Employers, managers, and supervisors wield enormous power in the workplace over the lives and wellbeing of their employees.
Congress has recognized that sometimes this power can be abused by managers who retaliate if they don't like something that employee has said or done.
This week, the US Supreme Court will hear oral arguments in two cases examining how, when – or even if – employees can fight back against such abuses of power. On Tuesday, the high court will examine whether a US postal worker can claim retaliation in a lawsuit under the Age Discrimination in Employment Act because she says her supervisor refused to let her return to her old job because he didn't like her personally. Instead, he hired a younger, less experienced worker.
On Wednesday, the justices will hear the case of a former assistant manager at a Cracker Barrel restaurant who alleges he was fired in retaliation for his repeated complaints about racial prejudice by his supervisor.

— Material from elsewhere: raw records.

Organism: Gallus gallus
Source: Gene Ontology annotations
Aspect: biological process
Evidence codes: IEA electronic annotation

Genes annotated directly (1):
- ZNF365 (zinc finger protein 365): involved in, IEA

Further genes annotated to more specific terms (1):
DLL1

GO term: cerebellar molecular layer morphogenesis
The process in which the anatomical structure of the cerebellar molecular layer is generated and organized. The molecular layer is the outermost layer of the cerebellar cortex. It contains the parallel fibers of the granule cells, interneurons such as stellate and basket cells, and the dendrites of the underlying Purkinje cells.
Identifier: GO:0021687
Parent terms: is a anatomical structure morphogenesis; part of cerebellar molecular layer development; part of cerebellar cortex morphogenesis
Child terms with annotated genes: cerebellar molecular layer formation (1)
Disease: Focal Cortical Dysplasia of Taylor, Type IIB
Species: Rattus norvegicus
Database: Rat Genome Database disease ontology annotations
Identifier: DOID:9003889
Synonyms: CDTBC; CORTICAL DYSPLASIA OF TAYLOR WITH BALLOON CELLS; FCD IIB; FCORD2B; FOCAL CORTICAL DYSPLASIA, TYPE IIB
Parent terms: is a Focal Cortical Dysplasia of Taylor
Evidence codes: ISO sequence orthology

Genes annotated directly (1):
- Depdc5 (DEP domain containing 5, GATOR1 subcomplex subunit): ISO from ClinVar PMID:23542697
Organism: Mus musculus
Source: TransmiR v3, ChIP-seq

Level 1: binding at a predicted promoter (1):
- mmu-mir-6236

Transcription factor: Pwp1 (PWP1 homolog, endonuclein)
# kidney failure

Organism: Saccharomyces cerevisiae S288C
Source: Alliance of Genome Resources disease annotations
Evidence codes: IEA electronic annotation

A kidney disease characterized by the failure of the kidneys to adequately filter waste products from the blood.

Associated genes (5):
- ERV1 (flavin-linked sulfhydryl oxidase): implicated via orthology, IEA based on GFER (Hsa)
- MEP2 (ammonium permease MEP2): marker via orthology, IEA based on Rhcg (Rno)
- MET12 (methylenetetrahydrofolate reductase (NAD(P)H) MET12): implicated via orthology, IEA based on MTHFR (Hsa)
- MET13 (methylenetetrahydrofolate reductase (NAD(P)H) MET13): implicated via orthology, IEA based on MTHFR (Hsa)
- RAD10 (DNA repair protein RAD10): implicated via orthology, IEA based on ERCC1 (Hsa)

Further genes annotated to more specific terms (83):
AAT1, ADK2, AIM14, ALT1, ALT2, ARE1, ARE2, ATG8, BPT1, CAR1, CIT1, CIT2, CIT3, CTA1, CTT1, DFR1, DGA1, DNM1, ECM14, ERG10, EST2, FIS1, FRE5, FRE7, FRE8,
FZO1, GDB1, GEF1, GLO1, GLR1, GPX1, GPX2, GTT2, HEM2, HMG1, HMG2, HMS1, HMX1, HOG1, HOS2, HOS4, HSC82, HSF1, HSP82, HST1, HTA1, HYR1, IZH1, IZH2, IZH3,
KAR2, LRO1, MGM1, MYO1, NOG1, NOP13, NPP1, NPP2, NSG1, NSG2, NSR1, OGG1, PAH1, PEP4, PFF1, PHO8, RTN1, SIR2, SSA1, SSA2, SSA3, SSA4, STE6, TEL1, TOR1,
TOR2, TYE7, VPS30, VPS33, YCF1, YJL163C, YLR001C, ZWF1

Identifier: DOID:1074
Synonyms: kidney failures; kidney insufficiency; renal failure; renal failures; renal insufficiency; renal unsufficiency
Parent terms: is a kidney disease
Child terms with annotated genes: ARC syndrome (1); autosomal dominant tubulointerstitial kidney disease 4 (1); X-linked nephrolithiasis type I (1); acute kidney failure (41); uremia (5); chronic kidney disease (46)
# TAM-67

Organism: Homo sapiens
Source: Probes & Drugs

Targets (8):
- ALDH1A1 (aldehyde dehydrogenase 1 family member A1): biochemical pActivity 4.53
- CHRM1 (cholinergic receptor muscarinic 1): biochemical pActivity 5.75
- ALOX15 (arachidonate 15-lipoxygenase): biochemical pActivity 4.9
- DRD3 (dopamine receptor D3): cellular pActivity 7.51
- DRD2 (dopamine receptor D2): biochemical pActivity 4.98
- DRD1 (dopamine receptor D1): biochemical pActivity 4.98
- MAPK1 (mitogen-activated protein kinase 1): biochemical pActivity 6.15
- CYP2D6 (cytochrome P450 family 2 subfamily D member 6 (gene/pseudogene)): biochemical pActivity 4.6
AT3G62050, AT5G24450, HGL1, CAL, GSTU26, CNGC17, RHF2A, AT4G10865, AT2G44250, AT4G11350, AT5G11560, AT5G26250, AT5G56061, AT5G19640, RLK4, AT3G14395, AT4G35400, AT2G29810, ATAF2, AT3G26930, WDL1, AT1G31319, AT1G29100, EMF2, AT1G58400,
PTR2, ABCG40, MVP1, AT4G07454, U3B, AT5G15710, MOS4, AT5G55180, AT5G62510, AT3G57890, AT1G69250, SS2, AT1G20691, AT1G19400, AGC2-1, AT3G26110, SDG14, ATK4, AT3G13040, AT3G52870, AT5G45200, AT1G67050, AT1G15060, AT4G28890, U49.1,
AT5G16700, AT2G32905, AT1G32420, AT1G17820, EIL2, PLDGAMMA1, AT1G62310, AT2G05590, AT2G43871, AT2G07550, AT2G14810, GAI, AT5G11600, AT1G68330, AT1G36100, AT1G70870, CESA4, AT4G21950, AT5G44390, AT1G46120, TCH2, SCPL45, ABCG1, AT1G56270, AT1G52700,
scpl44, AT1G10300, AT5G39000, AT1G67300, AT1G78840, LTPG1, AT1G52615, AT1G56415, AT1G62950, SHA, ML5, ATG13, AT1G61320, UMAMIT38, AT5G35341, AT5G65580, AT4G03876, AT3G13227, AT2G12290, AT1G36130, AT1G79060, AT1G09812, AT1G11660, GIP1, AT3G11000,
PERK4, AT1G47430, AT5G24650, AT1G13608, AT3G03770, AT3G25210, AT5G66310, AT1G36622, AT1G26410, AT4G01595, UGT72E1, AT5G45220, LEA18, EX2, AT1G55035, AT3G13590, AT3G27590, AT5G28670, KP1, AT5G17470, CPK23, PUB45, AT2G23060, ATHXK4, AT1G78820,
AT2G07520, AT5G21125, GulLO3, AT1G47606, AT5G24316, AT2G18580, AT4G06644, MYB14, ATPMEPCRB, AUG2, MYB67, AT5G17130, AT3G23320, WAKL1, ACA2, AT1G60590, AT5G49790, AT5G01710, AT3G13980, AT2G37990, GSTU12, GTE6, AT5G20880, AT2G40390, RXF12,
AT2G20100, TPS10, AT4G33180, AT5G37880, AT3G51110, AT4G22214, XTH6, AT4G16530, AT5G27345, AT3G06620, AT1G27120, AT3G33058, MKK7, AT3G27140, ERF53, HAK5, PGL4, OCT4, IVD, AT2G02880, AT3G06130, GATL6, AT4G08878, PEP7, UNE7,
AT4G25386, AT5G06280, AT4G25835, UMAMIT14, AT2G39560, LURE1.1, AT3G59130, AT1G71320, AT3G55390, AAP7, AT5G10050, ARV1, AT3G56277, AT3G24780, EMB3141, AT1G76110, CYCP4;3, AT2G13623, AT1G22600, AT4G37080, ATCOAE, FUM2, ZPR3, AT4G30350, AT5G12350,
AT5G47900, LCR76, AT3G03680, AT4G29905, AT4G37220, AT3G29570, XTH18, AT3G33148, UMAMIT17, AT5G40830, PIFI, TFIIS, AT3G12930, AT4G07869, ESR1, AT3G27800, AT4G12280, AT3G20160, MEMB11, ATCSLA15, EC1.4, AT1G32260, AT2G19200, AT5G57120, AT3G50340,
AT3G57000, PYD4, AT2G20597, CSLD4, AT1G29740, AGL92, AT3G58730, HCF109, AT1G02610, AT2G07090, AT5G28996, AT1G04000, AT4G07031, AT5G35116, AT1G78450, AT4G03723, TIM8, NCED6, AT2G02520, MTO1, AT3G20900, OFP13, AT1G51040, AT2G38390, AT4G32750,
AT5G24775, AT2G46780, AT5G38750, PME1, AT4G28405, AT3G32990, AT1G35940, AT1G06148, AT2G22955, RLP42, AT3G15115, AT1G42450, ABCG4, ST4A, UMAMIT19, AT2G20560, AT2G05510, AT1G58602, AT1G20405, AT3G12850, AT1G51480, AT3G09510, AT3G59870, AT1G34320, ATERDJ2A,
AT3G45070, AT5G27965, AT1G32140, IRT2, AT3G50880, AT1G62420, AT1G42515, NAC045, HOL1, SNOR108, AT1G36680, AT4G04313, AS2, AT2G40130, AT3G50800, AT3G60260, AT2G36325, MAP3KA, AT5G26617, AT3G16180, AT4G19180, AT5G35535, SERAT2;2, CYP710A2, AT3G57070,
BIP1, AT5G42410, ATSERAT3;1, AT3G44091, YUC10, AT4G23680, AT3G47590, ARF21, TSA1, AT2G26200, SLAH3, AT5G65820, AT5G58390, AT2G11400, AT2G04540, AT2G04180, AT5G28560, LCR54, AT1G64295, AT1G27285, AT1G64340, MRU1, AT5G18980, AT2G13190, AT4G06535,
AT1G73740, RAD51C, ADF3, APX1, AT5G61750, THE1, AT1G61900, AT4G02485, AT5G56240, AT5G51490, MIR169g, PSS1, AT5G53144, CYP77A4, FKBP12, RALFL27, CCR2, VDAC2, GEX3, AT2G01560, AT1G26350, AT5G22794, AT5G26890, AT4G08025, AT3G09000,
AT1G55830, AT5G57340, QRT2, AT5G01430, ICME-LIKE2, AT5G04347, ERD2, AT1G21380, AT3G26920, MIR169b, CYP702A7P, AT1G77160, AT2G07020, AT2G18969, AT3G06990, RLP46, AT2G16990, AT3G56230, VGT1, eIFiso4G2, AT2G23360, AT4G15690, VRN2, AT2G05760, AT2G23142,
AT2G41270, LCR69, AT5G41320, AT4G20840, HR4, AT5G50830, AT5G03020, SRS5, AT1G11120, AT5G12940, BXL2, MYB84, AT1G54450, AT1G11110, MYB72, LPP4, AT1G74870, MLO11, AT3G25910, ABCI18, AT4G26310, FUT3, UGT75B2, MYB77, ASML2,
AT1G77530, AT4G28780, ERF5, AT1G73200, AT5G23700, AT5G02690, ARR6, AT1G33925, SPL14, AGL8, AT4G11450, AT4G35850, CIPK19, AT2G23440, AT1G68410, AT3G06125, AT1G01073, TBL39, AT1G30700, AT2G31945, AT4G29090, AT1G51830, MKS1, AT3G10970, AT3G02480,
AT5G35348, AT1G54035, AT1G43310, AT5G64030, PRA1.B4, AT3G42472, AT2G30230, AT1G58040, AT1G35590, AT5G43560, FLP, AT5G05025, AT5G45640, AT3G17190, AT2G38990, BRS1, ACHT5, AT5G45840, AT5G09672, AT3G47200, AT4G34960, GPX6, AT1G63295, AT1G67200, AT1G71870,
AT1G12490, ATOZI1, AT1G52857, SIS3, AT1G26190, ORP2A, AT3G18940, AT3G15470, AT1G19960, AT5G25210, GSTU16, GIK, AT1G14390, GAMT2, PDF1.5, AT1G23950, PCN, SPT42, AT5G44582, AT1G55450, CYP705A3, IAA31, WRKY71, AT2G46250, AT5G10235,
AT4G02540, AT1G58420, AT5G16520, AT4G17800, UNE10, AT2G21180, AT5G35336, AT2G04036, AT5G28750, AT3G30150, SK15, AT4G29600, PEN2, AT5G30390, AT5G44830, AT5G26805, AT5G45310, AT3G28780, AT2G42885, AT1G67640, AT5G55780, AT2G24030, AT3G59480, AT1G19540, AT2G44030,
KT2/3, ROXY2, AT3G43550, ZAT11, AT1G33612, AGL44, BAP1, SIS, MIR164b, UVR3, GATL7, PAP5, SRFR1, AGO10, LUL4, AT4G04077, FSD1, ML2, PIPK10, AT4G18870, AT5G11910, AT4G05497, HIS1-3, AT4G10895, MAPKKK18,
GB2, AT5G60460, AT4G37530, AT4G06568, AT5G28500, GLK2, PFK1, ZPR4, AT1G47465, ADR1, ABCI21, BBX8, CLL1, AT1G26773, AT5G53500, AT4G17765, CAT1, SWEET9, AT2G11005, AT3G22160, AT5G23160, AT4G14050, FLA5, AT1G49330, AT2G14950,
AT2G21100, AT4G19740, AT2G15220, 4CL5, AT4G12100, NATA1, TET15, ERS2, AT3G25970, PHF1, AT2G25510, QUA3, AT5G32072, AT4G37235, AT3G23370, AT1G68180, VAR3, AT2G43371, AT3G44710, AT2G17150, AT1G31710, SWN, PAP26, AT4G13960, AT5G44660,
BGAL4, AT2G23960, AT3G15300, AT-HF, AT1G60200, AT1G52100, DiT2.2, G3Pp1, AT2G11440, AGL78, RPA70C, PUB39, AT1G19840, AT3G42390, AT1G43665, NAP, ECA3, AT2G28085, AT3G46800, AT4G38310, AT1G35770, FIO1, AT1G61353, HEC1, AT1G30945,
ARV2, BR6OX1, SADHU9-1, PGSIP1, AT5G16300, CW14, AT1G20820, AT4G11642, AT1G12340, AT2G24350, AT5G19340, AT4G32378, NFU3, AT4G14780, AT2G02060, UBC37, AT5G49465, RABA1e, AT1G76910, AT1G62500, ATCES1, AT3G05990, SBH1, PDLP3, AT3G30859,
AT4G02750, PFI, AT5G23380, PUM11, AT4G34690, AT1G27110, AT1G49850, AT1G62421, AT1G15757, AT5G51580, AT5G35570, SS3, CXE18, PPa4, DOT5, AT1G47780, AT2G06906, PRF1, NF-YA2, BGL2, RUP1, AT2G06910, ARGAH2, BPC3, ESC,
LCR13, AT1G02630, ATSIK, MYB40, AT4G21902, AT5G24557, AT4G37920, SULTR3;4, AT2G42990, AT4G12670, CPK7, MIR173, AT5G37280, AT2G05025, ACHT4, AT2G16730, MYB30, AT4G20830, AT5G27095, AT3G25495, AT5G35540, AT1G04171, AT3G19870, ATPI4K ALPHA, AT1G37030,
TBL43, AT1G61685, AT5G19730, AT4G01985, AT1G69680, PUM12, AGT2, AT3G20150, SGR5, AT3G59610, BBX19, LBD26, AT4G06636, AT1G29630, NUDX25, AT5G49090, LBD9, PERK2, IOS1, MIR156c, AT3G56870, AT3G50050, PDF2.5, AT3G30250, AT1G13340,
AT2G45161, AT5G37351, PYL1, AT1G22440, AT1G08985, AT3G44760, AT5G54220, AT2G09970, AGD9, AT4G05475, NGA3, AT1G12030, AT3G24542, MDP40, RFNR2, CYP71B14, AT3G10310, GDU7, AT2G07590, AT2G34480, EDA6, AT2G10760, AT1G52710, AT1G47595, AT4G08692,
ACA1, ACT11, AT5G14980, HB2, AT1G52565, AT3G46680, AT3G45540, ASP3, AT4G28940, AT3G03855, AlaAT1, EPC1, AT2G07070, AT1G10730, SUS1, AT1G66020, NAC1, TCP11, AT5G18940, AT2G11820, AT5G06700, AT3G29252, AT2G23780, AT1G63640, ABCB27,
AT4G39900, AT1G28395, CDPK9, AT1G04660, AT3G53360, cPT8, AT4G19430, AK-HSDH II, AT1G61960, AT1G35035, SUS3, AT1G15090, ACAT2, NPY3, AT5G37930, AGL62, AT1G35420, ACA10, ACT1, MOD1, AT1G41870, AT2G42030, AT3G43050, MIR829, MAPKKK14,
XERICO, AT1G76880, AT1G69800, AT5G30460, AT1G35186, AT3G43835, AT2G16710, GGT2, DND1, AT5G19170, AT3G32917, PIT1, MIR158b, AT5G62720, VSR1, AT1G76720, STY46, AT1G26380, CLE22, AT5G10210, AT4G10620, GPT2, AT1G80325, AT2G01840, AT5G17280,
KAT3, AT5G35339, MAD1, AT5G35425, WRKY40, GAE2, BLH8, HB6, MENG, APL2, AT4G16460, AT4G04460, AT3G29785, AT1G03700, AT1G50930, AT3G16895, AT4G28480, AT1G68400, AT3G59170, AT3G42794, AT4G20080, AT4G14548, GDPD2, AT5G22090, AT4G02480,
DCF, AT1G60970, SVL2, AT5G12010, NSH5, IAA10, VSR5, AT1G22190, AT1G65010, AT4G04692, AGL49, TBL26, CNBT1, AT3G23633, AT1G64150, AT1G42600, AT1G81020, AT3G20350, AT5G45240, AT5G27160, STP4, AT5G40810, AT5G24260, CYP79A2, AT4G22760,
AT1G76994, CLE17, AT1G19410, AT4G03570, AT2G06390, AT4G12432, ABR1, NHL3, AT3G27870, RVE2, GN, AT1G24220, AT3G16851, AT3G18560, AT3G07400, UGT72E3, AT3G24120, LCR82, AGL36, AT3G52260, MYB85, SNC1, CYCA3;3, AT2G01510, AT5G50170,
AT4G26180, AT5G25310, MYB47, AT4G17240, AT2G38790, RS40, SQP2, AT3G43726, AT2G17787, AT4G10465, NAC067, AT5G12890, AT4G01575, AT5G04830, TT1, AT1G35625, SCPL34, CYP715A1, PHB6, VEP1, AT1G10455, AT2G34655, AT4G12450, AT5G35995, PAB2,
4CL3, MUM4, GILT, AT5G28200, AT2G12640, AT1G42460, RALFL11, AT2G24700, IMPA-1, IDD2, HVT1, DA1, AT4G29020, AT1G02360, AT2G06296, AT3G47021, CYCP3;2, AT1G28375, AT1G14220, AT1G63750, UGE3, DME, PUCHI, PDX2, AT4G00005,
AT3G60520, AT5G14480, AT1G76630, AT4G17430, AT5G20000, AT4G21640, AT3G17160, AT1G49580, AT2G14605, AT3G11600, AT5G38790, AT5G16160, BSK1, CYP71B23, AT5G60470, BBX15, AT1G22630, AT5G28605, PLL1, AT5G15560, AT5G35250, AT3G43850, AT5G19250, FIP37, AT1G30790,
AT1G68220, CYP71A16, FEZ, IAMT1, AT1G24148, AT2G16080, OS9, AT1G21000, MPK16, AT3G05940, AT1G26761, ROPGEF13, CCP1, AT5G32690, AT1G03280, AT3G13686, MYB36, AT1G77765, AT3G50780, GSTU21, AT5G35118, AT3G47330, AT5G37610, AT5G57126, IPS1,
AT3G33166, AT2G38380, AT4G02325, AT4G35870, AT1G25230, AT1G26460, AT4G23970, AT1G01300, SDG11, AT4G31320, AT1G80320, AT5G51812, AT5G52882, AT2G12390, ABCB1, AT5G19890, AT1G03070, CYP708A1, AT4G23740, AT4G05030, AT5G38610, AT4G14980, AT5G05960, INVH, AT2G41200,
SND1-IT1 (Homo sapiens): relations recorded in MSigDB transcription factor motif sets

SND1-IT1 has its expression controlled by HSF1; NKX2-1; PAX4; RORA; ZEB1.
Rhinolophus macrotis: curated Gene Ontology annotations
Source: UniProt-GOA
Evidence codes: IPI physical interaction

protein binding (molecular function, GO:0005515)
- ACE2 (Angiotensin-converting enzyme): enables, IPI with UniProtKB:P0DTC2 PMID:34018203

In both cases the laws cited do not explicitly authorize legal action in response to an act of retaliation. Lawyers for the employees say retaliation is a particularly virulent form of illegal discrimination and thus falls within the scope of the US's civil rights laws even when those laws don't specifically mention retaliation.
Lawyers for companies and supervisors counter that if Congress wanted to authorize lawsuits to punish acts of retaliation, it would have written it into each statute.
In 2005, the high court ruled 5-4 that a girl's high school basketball coach could sue the school board for allegedly retaliating against him after he complained his female players were not receiving equal access to sports equipment and facilities.
He sued under Title IX, which bars gender discrimination in education. Title IX does not specifically mention a cause of action for retaliation, but the majority justices found that retaliation was a form of discrimination outlawed under the statute.
The decision was written by Justice Sandra Day O'Connor. She has since retired, and it is unclear how newer members of the court, Chief Justice John Roberts and Justice Samuel Alito will view the issue.
Legal analysts say they are watching these cases to see how broadly or narrowly the high court reads the statutes.
Will the majority justices insist that unless Congress has included the specific word "retaliation" in the statute, the law does not provide a cause of action against retaliation? Or will the Supreme Court embrace a more prophylactic approach against discrimination and let employees use the force of law to counter workplace retaliation even when it is not spelled out in the statute?
The court has also agreed to decide a third retaliation case, which has not yet been set for oral argument. It involves a woman who was fired after she was asked to provide evidence against a co-worker accused of sexual harassment. Her retaliation lawsuit was thrown out because she had never filed an underlying sexual harassment suit.
The high court's granting of three similar cases in such a short period of time is unusual, legal experts say, and suggests that the issue of retaliation is of some importance to the justices. What remains unclear, they say, is whether the court will decide these cases in ways that expand civil rights protections or narrow them.
"The court has taken a number of retaliation cases over the past several years and has been generous in providing protection for employees," Georgetown Law Center Professor Michael Gottesman said in a recent press briefing.
Some analysts suggest that the change in personnel at the high court may have eroded support for O'Connor's expansive reading of Title IX. Some are optimistic that the high court will uphold the former justice's pragmatic approach to civil rights laws.
"These are statutes that are supposed to work for real people," says Jocelyn Frye, general counsel of the National Partnership for Women and Families. "We don't want the justices to distort the laws to a level of abstraction so they become unworkable."
Ms. Frye adds, "Many of us have grave concerns about the two newest additions to the court," referring to Mr. Roberts and Mr. Alito.
Others are urging the court to move away from O'Connor's expansive reading of civil rights laws. In the Cracker Barrel case, the employee filed suit under Section 1981 of the federal civil rights laws.
"Section 1981 does not contain a retaliation provision," says Rae Vann, general counsel of the Equal Employment Advisory Council, who authored a friend-of-the-court brief in the Cracker Barrel case. "If you look at other federal employment non-discrimination laws like Title VII, the Americans With Disabilities Act, and the Age Discrimination in Employment Act, there are specific statutory provisions that speak to a prohibition against retaliation."
"What Title VII does in addition to prohibiting discrimination on the basis of race, it also prohibits retaliation," she said during a recent telephone press briefing. "There is no companion provision under Section 1981."
Ms. Vann's Equal Employment Advisory Council is a nonprofit association that represents major corporations in employment matters.
"Our position is that it is inappropriate [for the justices] to read into a statutory provision language that simply does not exist" in the statute, she says.
If Congress wants to extend protection to employees against retaliation across the full array of federal civil rights laws, Congress itself should take that action, she says, it should not be done by the Supreme Court.